ESP32 MQTT Dashboard: Monitor Sensors with Node-RED

ESP32 MQTT Dashboard: Monitor Sensors with Node-RED

March 11, 2026 /Posted byJayesh Jain / 0

Building a real-time sensor dashboard is one of the most satisfying IoT projects you can do with an ESP32. In this comprehensive guide, we will walk you through setting up an ESP32 MQTT Node-RED pipeline that collects sensor data, publishes it over MQTT, and visualises it on a beautiful browser-based dashboard — all running locally on your own network or on a cloud VPS.

Table of Contents

  1. What is MQTT and Why Use It with ESP32?
  2. Components You Will Need
  3. Installing the Mosquitto MQTT Broker
  4. Installing Node-RED
  5. ESP32 Arduino Firmware
  6. Building the Node-RED Flow
  7. Creating the Dashboard UI
  8. Adding More Sensors
  9. Securing Your MQTT Broker
  10. Troubleshooting Common Issues
  11. FAQ

1. What is MQTT and Why Use It with ESP32?

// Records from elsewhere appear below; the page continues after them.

One subsystem of AGORA2 Salmonella enterica subsp enterica serovar Agona str 26 F 98, a genome-scale metabolic model of Salmonella enterica subsp enterica serovar Agona str 26 F 98, version 2.01: 5 reactions and 4 genes.

- CMP-N-acetyl-beta-neuraminate(2-) + ganglioside GM1 ⇌ CMP + GD1b + H+ in the cytosol. GD1b synthase, encoded by SA26_RS22440 or WP_000348074.1.
- N-Acetyl-D-galactosaminyl-1,4-beta-N-acetylneuraminyl-2,3-alpha-D- galactosyl-1,4-beta-D-glucosylceramide + CMP-N-acetyl-beta-neuraminate(2-) ⇌ CMP + GD2 + H+ in the cytosol. GD2 synthase, encoded by SA26_RS22440 or WP_000348074.1.
- CMP-N-acetyl-beta-neuraminate(2-) + GT1a ⇌ CMP + GQ1 + H+ in the cytosol. GQ1 synthase, encoded by WP_000348074.1 or SA26_RS22440.
- CMP-N-acetyl-beta-neuraminate(2-) + N-acetylneuraminosyl-D-galactosyl-N-acetyl-D-galactosaminyl-(N-acetylneuraminosyl)-D-galactosyl-D-glucosylceramide dianion ⇌ CMP + GT1b + H+ in the cytosol. GT1b synthase, encoded by WP_000348074.1 or SA26_RS22440.
- GT1b + H2O → N-acetylneuraminate + GD1b in the cytosol. Sialidase, Cytosol (Neu2), encoded by WP_000871527.1 or SA26_RS21825.

Genes: SA26_RS22440, WP_000348074.1, WP_000871527.1, SA26_RS21825

Subsystem: O-glycan degradation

MQTT (Message Queuing Telemetry Transport) is a lightweight publish-subscribe messaging protocol designed for constrained devices and low-bandwidth networks. It was originally developed by IBM and is now an ISO standard (ISO/IEC 20922:2016). For IoT projects, MQTT is vastly superior to plain HTTP polling because:

  • Low overhead: A minimal MQTT packet header is only 2 bytes, compared to hundreds of bytes for an HTTP request.
  • Pub/Sub model: The ESP32 publishes sensor readings to a topic; any number of subscribers (Node-RED, mobile apps, other microcontrollers) instantly receive the data.
  • QoS levels: Choose fire-and-forget (QoS 0), at-least-once (QoS 1), or exactly-once (QoS 2) delivery guarantees.
  • Retained messages: New subscribers immediately get the last known sensor value without waiting for the next publication.
  • Low power friendly: ESP32 can publish a reading and return to deep sleep in under 100 ms, saving battery life.

Node-RED is a flow-based visual programming tool built on Node.js. It runs on a Raspberry Pi, a Linux server, or even Windows. Its drag-and-drop interface lets you connect MQTT nodes, process JSON, write to databases, send WhatsApp/Telegram alerts, and render a live dashboard — no complex backend code required.

2. Components You Will Need

Here is the complete bill of materials for this project:

  • ESP32 development board (NodeMCU-32S or similar)
  • DHT22 or DHT11 temperature & humidity sensor
  • BMP280 barometric pressure sensor (optional)
  • Breadboard and jumper wires
  • Micro USB cable
  • A PC or Raspberry Pi to run Mosquitto + Node-RED
Ai Thinker NodeMCU-32S-ESP32 Development Board

Ai Thinker NodeMCU-32S-ESP32 Development Board – IPEX Version

Dual-core 240 MHz ESP32 board with 30 GPIO pins, built-in Wi-Fi and Bluetooth — perfect for MQTT sensor projects.

View on Zbotic

DHT11 Digital Relative Humidity and Temperature Sensor Module

DHT11 Digital Relative Humidity and Temperature Sensor Module

Budget-friendly temperature and humidity sensor with single-wire interface, ideal for indoor monitoring projects with ESP32.

View on Zbotic

BMP280 Barometric Pressure and Altitude Sensor

BMP280 Barometric Pressure and Altitude Sensor I2C/SPI Module

Add barometric pressure and altitude readings to your dashboard with this precise Bosch BMP280 breakout module.

View on Zbotic

3. Installing the Mosquitto MQTT Broker

The MQTT broker is the central hub that receives messages from the ESP32 and forwards them to subscribers. We will use Mosquitto, the most popular open-source broker. Install it on Ubuntu/Debian (Raspberry Pi OS included):

sudo apt update
sudo apt install mosquitto mosquitto-clients -y
sudo systemctl enable mosquitto
sudo systemctl start mosquitto

Test that the broker is running:

# Terminal 1 — subscribe
mosquitto_sub -h localhost -t "test/sensor"

# Terminal 2 — publish
mosquitto_pub -h localhost -t "test/sensor" -m "Hello MQTT"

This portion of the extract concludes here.